Task to complete
Provide again, from the entries below, every line from the one containing "- Adenine <=>" through the one containing "- Uridine <=>", exactly as written, and no other line.

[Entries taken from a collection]
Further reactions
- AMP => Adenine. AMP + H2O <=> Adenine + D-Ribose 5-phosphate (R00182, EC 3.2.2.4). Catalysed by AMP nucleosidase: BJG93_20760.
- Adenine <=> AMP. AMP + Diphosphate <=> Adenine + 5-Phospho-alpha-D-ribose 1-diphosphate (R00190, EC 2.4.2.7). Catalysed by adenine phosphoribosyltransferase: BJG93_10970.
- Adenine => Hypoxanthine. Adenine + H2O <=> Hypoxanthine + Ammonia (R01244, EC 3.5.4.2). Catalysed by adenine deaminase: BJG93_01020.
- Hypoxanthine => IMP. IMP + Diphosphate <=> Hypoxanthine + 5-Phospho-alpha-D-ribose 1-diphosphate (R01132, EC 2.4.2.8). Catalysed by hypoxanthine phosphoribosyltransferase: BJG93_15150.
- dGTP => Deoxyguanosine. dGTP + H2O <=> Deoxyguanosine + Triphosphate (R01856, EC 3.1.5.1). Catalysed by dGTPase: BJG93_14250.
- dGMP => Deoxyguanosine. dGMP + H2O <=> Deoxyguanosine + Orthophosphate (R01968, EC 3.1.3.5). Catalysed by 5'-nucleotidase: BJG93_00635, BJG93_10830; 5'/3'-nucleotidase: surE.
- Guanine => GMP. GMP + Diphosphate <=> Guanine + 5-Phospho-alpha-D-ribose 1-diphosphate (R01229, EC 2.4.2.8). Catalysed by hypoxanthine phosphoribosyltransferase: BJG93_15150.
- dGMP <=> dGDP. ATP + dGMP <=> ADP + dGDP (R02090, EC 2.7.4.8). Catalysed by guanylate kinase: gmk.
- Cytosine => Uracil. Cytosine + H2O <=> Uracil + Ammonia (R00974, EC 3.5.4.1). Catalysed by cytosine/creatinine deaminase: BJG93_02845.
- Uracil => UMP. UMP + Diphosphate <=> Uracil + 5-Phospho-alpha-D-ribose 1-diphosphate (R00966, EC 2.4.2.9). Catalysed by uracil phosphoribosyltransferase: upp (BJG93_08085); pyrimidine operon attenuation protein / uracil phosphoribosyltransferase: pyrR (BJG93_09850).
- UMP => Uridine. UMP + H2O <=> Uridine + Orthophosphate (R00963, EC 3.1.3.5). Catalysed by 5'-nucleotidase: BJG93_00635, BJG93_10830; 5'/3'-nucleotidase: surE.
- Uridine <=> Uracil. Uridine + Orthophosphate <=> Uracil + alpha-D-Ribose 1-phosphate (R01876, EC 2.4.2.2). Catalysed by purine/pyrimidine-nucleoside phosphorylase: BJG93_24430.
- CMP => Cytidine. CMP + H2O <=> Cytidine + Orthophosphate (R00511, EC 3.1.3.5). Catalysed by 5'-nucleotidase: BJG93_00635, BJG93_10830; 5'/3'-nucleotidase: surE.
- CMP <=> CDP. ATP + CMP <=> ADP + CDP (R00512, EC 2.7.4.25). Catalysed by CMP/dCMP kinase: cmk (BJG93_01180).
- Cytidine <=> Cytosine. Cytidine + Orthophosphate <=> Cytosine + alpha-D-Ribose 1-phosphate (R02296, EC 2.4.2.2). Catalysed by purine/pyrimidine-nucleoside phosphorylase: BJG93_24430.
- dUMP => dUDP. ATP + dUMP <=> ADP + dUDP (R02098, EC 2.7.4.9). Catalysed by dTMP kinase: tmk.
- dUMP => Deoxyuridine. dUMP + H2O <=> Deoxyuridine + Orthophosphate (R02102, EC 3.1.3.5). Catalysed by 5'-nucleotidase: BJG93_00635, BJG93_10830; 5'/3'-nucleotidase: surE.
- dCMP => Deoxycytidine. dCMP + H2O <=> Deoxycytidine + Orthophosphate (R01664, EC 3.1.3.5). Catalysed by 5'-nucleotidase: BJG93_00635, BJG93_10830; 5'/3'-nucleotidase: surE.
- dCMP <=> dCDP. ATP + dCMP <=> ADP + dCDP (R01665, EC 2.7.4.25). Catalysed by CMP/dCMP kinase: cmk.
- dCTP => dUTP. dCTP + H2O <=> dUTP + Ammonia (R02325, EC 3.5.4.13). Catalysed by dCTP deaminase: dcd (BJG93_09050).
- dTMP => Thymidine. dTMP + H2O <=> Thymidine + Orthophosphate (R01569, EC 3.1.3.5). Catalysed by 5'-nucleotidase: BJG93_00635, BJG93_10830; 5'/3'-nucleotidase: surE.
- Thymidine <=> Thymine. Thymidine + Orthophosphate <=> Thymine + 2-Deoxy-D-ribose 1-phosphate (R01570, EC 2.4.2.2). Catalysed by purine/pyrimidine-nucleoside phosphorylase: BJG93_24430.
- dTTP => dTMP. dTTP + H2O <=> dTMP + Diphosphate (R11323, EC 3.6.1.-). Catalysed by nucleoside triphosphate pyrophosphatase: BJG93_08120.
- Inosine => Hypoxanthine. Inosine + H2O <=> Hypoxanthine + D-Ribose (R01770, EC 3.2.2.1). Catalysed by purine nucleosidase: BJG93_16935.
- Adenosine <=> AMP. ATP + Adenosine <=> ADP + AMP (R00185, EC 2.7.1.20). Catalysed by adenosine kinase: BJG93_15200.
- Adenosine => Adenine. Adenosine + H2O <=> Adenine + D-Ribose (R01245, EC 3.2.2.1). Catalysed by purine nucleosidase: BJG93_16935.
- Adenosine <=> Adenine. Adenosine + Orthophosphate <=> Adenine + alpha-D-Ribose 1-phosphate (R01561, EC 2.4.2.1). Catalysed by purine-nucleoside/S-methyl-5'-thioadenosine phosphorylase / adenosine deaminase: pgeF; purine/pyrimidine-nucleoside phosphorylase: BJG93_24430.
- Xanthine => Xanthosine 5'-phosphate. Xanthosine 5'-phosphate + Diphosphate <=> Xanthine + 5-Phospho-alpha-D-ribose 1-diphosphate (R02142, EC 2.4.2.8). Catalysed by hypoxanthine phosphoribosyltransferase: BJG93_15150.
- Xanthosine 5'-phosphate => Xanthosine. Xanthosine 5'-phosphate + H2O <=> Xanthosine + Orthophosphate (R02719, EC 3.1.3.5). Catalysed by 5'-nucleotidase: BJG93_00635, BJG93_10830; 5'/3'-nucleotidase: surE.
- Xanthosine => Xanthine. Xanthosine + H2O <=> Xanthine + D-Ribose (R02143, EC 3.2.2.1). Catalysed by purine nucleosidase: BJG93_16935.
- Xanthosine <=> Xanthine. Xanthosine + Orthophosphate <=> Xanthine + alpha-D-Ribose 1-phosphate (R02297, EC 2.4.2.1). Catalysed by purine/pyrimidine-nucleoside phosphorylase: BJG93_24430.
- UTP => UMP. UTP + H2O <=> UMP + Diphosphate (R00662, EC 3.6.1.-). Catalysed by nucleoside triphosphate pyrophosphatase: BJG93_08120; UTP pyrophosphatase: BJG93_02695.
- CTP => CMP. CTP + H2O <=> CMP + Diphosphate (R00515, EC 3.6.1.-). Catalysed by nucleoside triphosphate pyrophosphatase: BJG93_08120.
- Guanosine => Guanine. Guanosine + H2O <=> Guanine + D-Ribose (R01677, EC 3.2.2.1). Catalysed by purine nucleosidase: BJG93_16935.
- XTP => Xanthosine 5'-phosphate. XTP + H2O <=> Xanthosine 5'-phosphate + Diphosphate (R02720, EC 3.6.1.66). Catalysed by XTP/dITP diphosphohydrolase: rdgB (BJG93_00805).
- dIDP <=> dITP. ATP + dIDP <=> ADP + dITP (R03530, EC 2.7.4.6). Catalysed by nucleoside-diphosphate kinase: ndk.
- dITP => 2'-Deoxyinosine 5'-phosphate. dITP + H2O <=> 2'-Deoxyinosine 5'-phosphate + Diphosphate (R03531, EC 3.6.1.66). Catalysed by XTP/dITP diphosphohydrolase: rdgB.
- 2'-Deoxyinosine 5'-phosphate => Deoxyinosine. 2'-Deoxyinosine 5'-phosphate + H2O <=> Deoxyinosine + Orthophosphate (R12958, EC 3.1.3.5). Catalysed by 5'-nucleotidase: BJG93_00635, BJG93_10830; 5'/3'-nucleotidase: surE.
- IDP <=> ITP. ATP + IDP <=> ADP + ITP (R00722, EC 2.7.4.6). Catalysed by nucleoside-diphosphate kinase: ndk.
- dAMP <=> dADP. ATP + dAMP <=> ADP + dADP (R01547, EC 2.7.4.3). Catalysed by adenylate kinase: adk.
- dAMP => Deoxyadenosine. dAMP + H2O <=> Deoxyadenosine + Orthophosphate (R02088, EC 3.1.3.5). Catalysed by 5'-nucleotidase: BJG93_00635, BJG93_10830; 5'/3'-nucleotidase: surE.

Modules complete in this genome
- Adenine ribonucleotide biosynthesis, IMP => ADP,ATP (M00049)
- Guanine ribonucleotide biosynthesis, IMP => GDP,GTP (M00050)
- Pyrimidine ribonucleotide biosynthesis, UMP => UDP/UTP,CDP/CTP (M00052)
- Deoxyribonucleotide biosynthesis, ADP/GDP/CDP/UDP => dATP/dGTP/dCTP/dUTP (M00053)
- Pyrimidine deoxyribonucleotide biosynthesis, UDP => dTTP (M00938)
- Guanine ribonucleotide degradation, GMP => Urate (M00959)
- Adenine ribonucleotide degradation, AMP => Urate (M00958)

---

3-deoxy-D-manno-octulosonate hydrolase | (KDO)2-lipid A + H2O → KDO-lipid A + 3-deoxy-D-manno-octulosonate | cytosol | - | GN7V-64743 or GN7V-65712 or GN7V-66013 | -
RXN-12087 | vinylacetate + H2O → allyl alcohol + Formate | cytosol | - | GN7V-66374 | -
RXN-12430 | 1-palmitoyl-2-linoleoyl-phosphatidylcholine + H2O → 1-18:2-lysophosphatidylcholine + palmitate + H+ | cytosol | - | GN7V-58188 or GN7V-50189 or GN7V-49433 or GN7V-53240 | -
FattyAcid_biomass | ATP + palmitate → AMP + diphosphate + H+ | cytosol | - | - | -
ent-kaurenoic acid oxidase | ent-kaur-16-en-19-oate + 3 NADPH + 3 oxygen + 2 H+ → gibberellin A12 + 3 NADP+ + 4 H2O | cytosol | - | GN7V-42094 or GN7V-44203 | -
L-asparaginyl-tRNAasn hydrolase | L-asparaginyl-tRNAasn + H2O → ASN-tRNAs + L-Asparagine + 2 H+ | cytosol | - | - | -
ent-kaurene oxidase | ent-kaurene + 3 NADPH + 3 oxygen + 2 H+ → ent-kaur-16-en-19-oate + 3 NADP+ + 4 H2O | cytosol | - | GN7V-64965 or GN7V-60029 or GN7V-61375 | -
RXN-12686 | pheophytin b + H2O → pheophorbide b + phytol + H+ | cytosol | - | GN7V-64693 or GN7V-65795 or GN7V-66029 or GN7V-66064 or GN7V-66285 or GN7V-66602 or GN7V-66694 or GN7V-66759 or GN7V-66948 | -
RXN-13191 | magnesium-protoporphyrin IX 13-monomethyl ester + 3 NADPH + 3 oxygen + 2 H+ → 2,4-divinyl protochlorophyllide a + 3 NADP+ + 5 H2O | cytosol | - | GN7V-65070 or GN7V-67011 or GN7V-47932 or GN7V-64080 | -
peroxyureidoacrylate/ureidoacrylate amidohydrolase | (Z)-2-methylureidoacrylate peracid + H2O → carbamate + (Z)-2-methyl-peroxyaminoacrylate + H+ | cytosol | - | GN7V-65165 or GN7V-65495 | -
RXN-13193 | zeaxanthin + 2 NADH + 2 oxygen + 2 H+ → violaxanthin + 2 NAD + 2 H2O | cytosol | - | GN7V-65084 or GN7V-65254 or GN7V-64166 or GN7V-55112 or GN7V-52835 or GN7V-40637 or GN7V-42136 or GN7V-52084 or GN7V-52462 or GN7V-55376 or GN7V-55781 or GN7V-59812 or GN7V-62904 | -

==

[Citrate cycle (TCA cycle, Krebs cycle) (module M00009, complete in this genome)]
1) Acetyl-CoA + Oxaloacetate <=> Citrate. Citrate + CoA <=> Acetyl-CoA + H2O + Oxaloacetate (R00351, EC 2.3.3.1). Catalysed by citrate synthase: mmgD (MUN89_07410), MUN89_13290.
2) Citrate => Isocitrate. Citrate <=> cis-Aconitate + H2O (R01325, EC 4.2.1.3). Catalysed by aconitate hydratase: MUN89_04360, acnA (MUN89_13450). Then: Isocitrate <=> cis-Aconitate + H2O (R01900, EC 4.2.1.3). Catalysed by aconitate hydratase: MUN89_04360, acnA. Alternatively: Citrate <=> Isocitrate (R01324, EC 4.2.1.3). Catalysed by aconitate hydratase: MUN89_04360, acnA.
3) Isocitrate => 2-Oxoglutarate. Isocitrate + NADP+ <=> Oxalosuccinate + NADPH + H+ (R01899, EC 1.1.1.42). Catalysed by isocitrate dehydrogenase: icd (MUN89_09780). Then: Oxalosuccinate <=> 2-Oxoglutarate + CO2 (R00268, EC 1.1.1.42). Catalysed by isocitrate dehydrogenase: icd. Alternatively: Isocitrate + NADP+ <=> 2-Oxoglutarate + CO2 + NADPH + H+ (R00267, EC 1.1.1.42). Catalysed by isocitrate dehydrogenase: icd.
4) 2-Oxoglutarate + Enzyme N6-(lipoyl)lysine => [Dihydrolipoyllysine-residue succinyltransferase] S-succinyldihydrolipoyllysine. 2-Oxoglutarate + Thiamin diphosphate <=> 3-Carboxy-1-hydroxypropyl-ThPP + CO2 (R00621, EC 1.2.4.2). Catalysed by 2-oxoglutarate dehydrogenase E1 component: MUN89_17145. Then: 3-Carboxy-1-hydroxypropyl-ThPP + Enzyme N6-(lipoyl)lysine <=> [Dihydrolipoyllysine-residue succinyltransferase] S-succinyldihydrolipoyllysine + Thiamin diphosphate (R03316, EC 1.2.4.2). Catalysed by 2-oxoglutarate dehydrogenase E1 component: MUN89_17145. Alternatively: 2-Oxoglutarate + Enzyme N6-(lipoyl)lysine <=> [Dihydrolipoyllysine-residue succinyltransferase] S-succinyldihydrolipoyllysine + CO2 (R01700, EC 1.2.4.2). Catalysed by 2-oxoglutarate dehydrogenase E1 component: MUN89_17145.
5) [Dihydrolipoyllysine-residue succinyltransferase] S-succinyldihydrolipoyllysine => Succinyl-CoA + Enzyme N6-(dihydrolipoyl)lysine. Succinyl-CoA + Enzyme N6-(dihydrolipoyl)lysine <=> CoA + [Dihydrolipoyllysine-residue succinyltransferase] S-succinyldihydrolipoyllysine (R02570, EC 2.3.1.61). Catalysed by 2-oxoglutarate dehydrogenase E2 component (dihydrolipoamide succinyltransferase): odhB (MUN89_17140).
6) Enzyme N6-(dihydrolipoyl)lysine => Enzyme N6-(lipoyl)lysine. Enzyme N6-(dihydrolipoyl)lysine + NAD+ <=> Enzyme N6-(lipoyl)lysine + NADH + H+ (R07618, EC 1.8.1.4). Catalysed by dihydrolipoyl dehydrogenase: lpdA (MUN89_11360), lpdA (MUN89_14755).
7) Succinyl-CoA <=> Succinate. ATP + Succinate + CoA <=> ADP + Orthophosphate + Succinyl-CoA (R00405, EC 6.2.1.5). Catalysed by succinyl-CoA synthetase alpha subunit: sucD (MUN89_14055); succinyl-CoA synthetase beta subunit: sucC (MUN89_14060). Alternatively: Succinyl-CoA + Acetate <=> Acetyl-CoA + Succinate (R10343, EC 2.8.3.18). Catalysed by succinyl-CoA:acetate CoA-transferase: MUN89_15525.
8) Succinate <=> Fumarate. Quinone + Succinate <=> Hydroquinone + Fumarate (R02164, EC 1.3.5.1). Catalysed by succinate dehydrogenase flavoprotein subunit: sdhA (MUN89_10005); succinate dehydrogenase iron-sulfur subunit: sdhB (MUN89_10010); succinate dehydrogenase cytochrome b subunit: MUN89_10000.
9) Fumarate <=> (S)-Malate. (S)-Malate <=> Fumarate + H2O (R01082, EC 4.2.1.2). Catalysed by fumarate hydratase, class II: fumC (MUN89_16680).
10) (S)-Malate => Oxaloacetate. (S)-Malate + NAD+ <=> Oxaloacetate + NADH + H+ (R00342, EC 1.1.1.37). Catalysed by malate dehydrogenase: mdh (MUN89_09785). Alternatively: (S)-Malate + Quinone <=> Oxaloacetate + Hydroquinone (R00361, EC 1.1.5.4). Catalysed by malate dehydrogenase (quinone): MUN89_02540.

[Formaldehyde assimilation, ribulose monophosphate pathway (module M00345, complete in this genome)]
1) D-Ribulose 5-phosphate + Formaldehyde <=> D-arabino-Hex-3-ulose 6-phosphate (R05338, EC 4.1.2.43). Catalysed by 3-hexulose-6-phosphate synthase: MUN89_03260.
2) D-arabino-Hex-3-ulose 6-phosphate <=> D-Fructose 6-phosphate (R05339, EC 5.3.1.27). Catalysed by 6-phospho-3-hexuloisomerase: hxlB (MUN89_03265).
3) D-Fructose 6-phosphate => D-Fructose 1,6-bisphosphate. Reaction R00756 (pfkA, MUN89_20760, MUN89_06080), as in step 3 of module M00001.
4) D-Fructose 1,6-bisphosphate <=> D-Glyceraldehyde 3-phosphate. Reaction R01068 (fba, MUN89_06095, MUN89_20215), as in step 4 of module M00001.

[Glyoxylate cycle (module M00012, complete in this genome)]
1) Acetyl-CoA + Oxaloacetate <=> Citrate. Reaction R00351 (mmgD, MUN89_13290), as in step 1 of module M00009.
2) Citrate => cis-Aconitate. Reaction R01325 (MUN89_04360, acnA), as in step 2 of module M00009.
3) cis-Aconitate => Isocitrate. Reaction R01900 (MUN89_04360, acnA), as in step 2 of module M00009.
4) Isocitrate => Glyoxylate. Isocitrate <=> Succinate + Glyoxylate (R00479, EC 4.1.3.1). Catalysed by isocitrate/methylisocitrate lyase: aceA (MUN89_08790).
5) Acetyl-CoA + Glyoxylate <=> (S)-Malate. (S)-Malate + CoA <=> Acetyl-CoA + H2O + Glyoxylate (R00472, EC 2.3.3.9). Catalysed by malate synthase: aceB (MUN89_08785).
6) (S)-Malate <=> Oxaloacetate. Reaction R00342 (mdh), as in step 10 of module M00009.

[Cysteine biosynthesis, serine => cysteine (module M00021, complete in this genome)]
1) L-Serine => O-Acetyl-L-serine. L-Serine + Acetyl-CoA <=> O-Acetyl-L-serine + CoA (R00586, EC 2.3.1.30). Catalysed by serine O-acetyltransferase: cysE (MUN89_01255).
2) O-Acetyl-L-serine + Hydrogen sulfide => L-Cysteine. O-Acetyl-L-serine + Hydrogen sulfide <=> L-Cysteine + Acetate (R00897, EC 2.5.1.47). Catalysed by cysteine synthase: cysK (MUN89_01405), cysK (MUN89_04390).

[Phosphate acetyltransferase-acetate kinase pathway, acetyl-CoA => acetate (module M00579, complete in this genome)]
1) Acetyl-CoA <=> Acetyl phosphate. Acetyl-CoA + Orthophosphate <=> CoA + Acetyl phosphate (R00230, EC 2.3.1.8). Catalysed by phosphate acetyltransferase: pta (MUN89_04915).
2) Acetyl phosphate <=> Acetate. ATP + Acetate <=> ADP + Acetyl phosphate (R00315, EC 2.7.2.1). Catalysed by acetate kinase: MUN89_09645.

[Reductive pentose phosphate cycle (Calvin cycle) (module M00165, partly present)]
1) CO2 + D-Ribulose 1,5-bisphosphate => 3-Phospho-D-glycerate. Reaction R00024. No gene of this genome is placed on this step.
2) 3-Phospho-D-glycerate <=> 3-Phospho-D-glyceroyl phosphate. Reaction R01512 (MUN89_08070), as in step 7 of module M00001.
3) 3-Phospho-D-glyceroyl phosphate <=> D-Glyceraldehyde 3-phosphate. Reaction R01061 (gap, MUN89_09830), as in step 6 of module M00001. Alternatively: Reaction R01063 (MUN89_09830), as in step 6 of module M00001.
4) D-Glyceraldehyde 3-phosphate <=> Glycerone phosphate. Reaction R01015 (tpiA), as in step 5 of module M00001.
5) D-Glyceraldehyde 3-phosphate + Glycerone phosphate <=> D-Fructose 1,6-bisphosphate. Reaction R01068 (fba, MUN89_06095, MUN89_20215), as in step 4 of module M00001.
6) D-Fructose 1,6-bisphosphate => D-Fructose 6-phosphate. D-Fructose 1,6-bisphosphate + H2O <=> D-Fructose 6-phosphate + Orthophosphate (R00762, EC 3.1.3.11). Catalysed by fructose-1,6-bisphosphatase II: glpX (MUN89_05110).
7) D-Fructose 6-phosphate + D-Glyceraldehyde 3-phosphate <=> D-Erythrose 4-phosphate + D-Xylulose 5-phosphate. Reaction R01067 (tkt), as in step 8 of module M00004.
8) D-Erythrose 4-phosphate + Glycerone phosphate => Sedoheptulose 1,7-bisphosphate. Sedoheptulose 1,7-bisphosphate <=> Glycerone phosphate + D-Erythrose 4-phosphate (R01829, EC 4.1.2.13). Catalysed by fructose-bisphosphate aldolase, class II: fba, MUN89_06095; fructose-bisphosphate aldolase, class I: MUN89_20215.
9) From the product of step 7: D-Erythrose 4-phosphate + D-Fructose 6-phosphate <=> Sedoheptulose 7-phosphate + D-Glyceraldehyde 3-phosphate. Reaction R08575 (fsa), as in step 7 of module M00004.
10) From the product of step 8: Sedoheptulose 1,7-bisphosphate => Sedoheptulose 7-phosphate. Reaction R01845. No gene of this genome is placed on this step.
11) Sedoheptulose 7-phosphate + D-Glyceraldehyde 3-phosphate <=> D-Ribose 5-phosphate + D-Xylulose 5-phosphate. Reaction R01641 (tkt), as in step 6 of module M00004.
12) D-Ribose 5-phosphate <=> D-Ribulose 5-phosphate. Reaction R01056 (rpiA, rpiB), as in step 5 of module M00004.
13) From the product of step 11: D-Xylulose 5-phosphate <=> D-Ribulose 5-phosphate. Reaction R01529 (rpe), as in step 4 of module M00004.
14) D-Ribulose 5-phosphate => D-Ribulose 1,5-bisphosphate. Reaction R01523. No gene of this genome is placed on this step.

Task result
- Adenine <=> AMP. AMP + Diphosphate <=> Adenine + 5-Phospho-alpha-D-ribose 1-diphosphate (R00190, EC 2.4.2.7). Catalysed by adenine phosphoribosyltransferase: BJG93_10970.
- Adenine => Hypoxanthine. Adenine + H2O <=> Hypoxanthine + Ammonia (R01244, EC 3.5.4.2). Catalysed by adenine deaminase: BJG93_01020.
- Hypoxanthine => IMP. IMP + Diphosphate <=> Hypoxanthine + 5-Phospho-alpha-D-ribose 1-diphosphate (R01132, EC 2.4.2.8). Catalysed by hypoxanthine phosphoribosyltransferase: BJG93_15150.
- dGTP => Deoxyguanosine. dGTP + H2O <=> Deoxyguanosine + Triphosphate (R01856, EC 3.1.5.1). Catalysed by dGTPase: BJG93_14250.
- dGMP => Deoxyguanosine. dGMP + H2O <=> Deoxyguanosine + Orthophosphate (R01968, EC 3.1.3.5). Catalysed by 5'-nucleotidase: BJG93_00635, BJG93_10830; 5'/3'-nucleotidase: surE.
- Guanine => GMP. GMP + Diphosphate <=> Guanine + 5-Phospho-alpha-D-ribose 1-diphosphate (R01229, EC 2.4.2.8). Catalysed by hypoxanthine phosphoribosyltransferase: BJG93_15150.
- dGMP <=> dGDP. ATP + dGMP <=> ADP + dGDP (R02090, EC 2.7.4.8). Catalysed by guanylate kinase: gmk.
- Cytosine => Uracil. Cytosine + H2O <=> Uracil + Ammonia (R00974, EC 3.5.4.1). Catalysed by cytosine/creatinine deaminase: BJG93_02845.
- Uracil => UMP. UMP + Diphosphate <=> Uracil + 5-Phospho-alpha-D-ribose 1-diphosphate (R00966, EC 2.4.2.9). Catalysed by uracil phosphoribosyltransferase: upp (BJG93_08085); pyrimidine operon attenuation protein / uracil phosphoribosyltransferase: pyrR (BJG93_09850).
- UMP => Uridine. UMP + H2O <=> Uridine + Orthophosphate (R00963, EC 3.1.3.5). Catalysed by 5'-nucleotidase: BJG93_00635, BJG93_10830; 5'/3'-nucleotidase: surE.
- Uridine <=> Uracil. Uridine + Orthophosphate <=> Uracil + alpha-D-Ribose 1-phosphate (R01876, EC 2.4.2.2). Catalysed by purine/pyrimidine-nucleoside phosphorylase: BJG93_24430.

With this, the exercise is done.